Data records
★ ★ ★ ★
One subsystem of EMBL GEMs Thermus oshimai JL 2, a genome-scale metabolic model of Thermus oshimai JL 2: 8 reactions and 9 genes.
The model file names no subsystems; reactions are grouped by the subsystem or pathway that their identifiers have in BiGG, VMH, KEGG or MetaCyc.

reaction | equation | compartment | EC | gene rule | PMID
L-alanine dehydrogenase | L-Alanine + H2O + NAD+ -> H+ + NADH + Ammonium + Pyruvate | cytosol | 1.4.1.1 | WP_016329801.1 or WP_016330287.1 | -
Glutamate synthase (Ferredoxin) | 2-Oxoglutarate + L-Glutamine + 2 H+ + Ferredoxin (reduced form 4:2) -> 2 L-Glutamate + Ferredoxin (oxidized form 4:2) | cytosol | - | WP_016329879.1 | -
Ornithine transacetylase | N2-Acetyl-L-ornithine + L-Glutamate <-> N-Acetyl-L-glutamate + Ornithine | cytosol | 2.3.1.35 | WP_016329447.1 | -
Phenylacetate-CoA ligase (hydroxyphenylacetate) | ATP + CoA + 4-Hydroxyphenylacetate -> AMP + Diphosphate + 4 Hydroxyphenylacetyl CoA C29H42N7O18P3S | cytosol | 6.2.1.- | WP_016328986.1 or WP_016329224.1 | -
Phenylacetate-CoA ligase (indoleacetate) | ATP + CoA + Indole 3 acetate -> AMP + Diphosphate + S-2-(indol-3-yl)acetyl-CoA | cytosol | - | WP_016328986.1 or WP_016329224.1 | -
Pyridoxal-5-phosphate synthase | Glyceraldehyde 3-phosphate + L-Glutamine + Alpha-D-Ribose 5-phosphate -> L-Glutamate + H+ + 3 H2O + Phosphate + Pyridoxal 5'-phosphate | cytosol | - | WP_016329673.1 and WP_041436235.1 | -
PUTA3 | L-Glutamate 5-semialdehyde + H2O + NAD+ -> L-Glutamate + 2 H+ + NADH | cytosol | 1.2.1.88 | WP_016329771.1 | -
Phosphoserine:homoserine phosphotransferase | L-Homoserine + O-Phospho-L-serine -> O-Phospho-L-homoserine + L-Serine | cytosol | - | - | -

Subsystem: Amino Acid Metabolism
Organism: Saccharum spontaneum
Source: MapMan bin assignment (PLAZA 5.0)

Protein (2):
Sspon.03G0001790-1A, Sspon.03G0001790-2D

CCM maturation system (9):
Sspon.05G0003240-1P, Sspon.04G0013090-1P, Sspon.04G0013090-3C, Sspon.04G0013090-1A, Sspon.05G0003240-1A, Sspon.04G0013090-2B, Sspon.05G0003240-2C, Sspon.05G0003240-3D, Sspon.02G0016980-4D

MapMan bin: Cellular respiration > oxidative phosphorylation > cytochrome c
Identifier: 2.4.4
Parent terms: is a Cellular respiration > oxidative phosphorylation
Child terms with annotated genes: Cellular respiration > oxidative phosphorylation > cytochrome c > cytochrome c protein (2); Cellular respiration > oxidative phosphorylation > cytochrome c > CCM cytochrome c maturation system (system I) (9)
★ ★ ★ ★
- [PROBLEM DETAILS]: Apply a filter for "maturation" to the entries and show each line that passes.

- [YOUR SOLUTION]:
CCM maturation system (9):
Child terms with annotated genes: Cellular respiration > oxidative phosphorylation > cytochrome c > cytochrome c protein (2); Cellular respiration > oxidative phosphorylation > cytochrome c > CCM cytochrome c maturation system (system I) (9)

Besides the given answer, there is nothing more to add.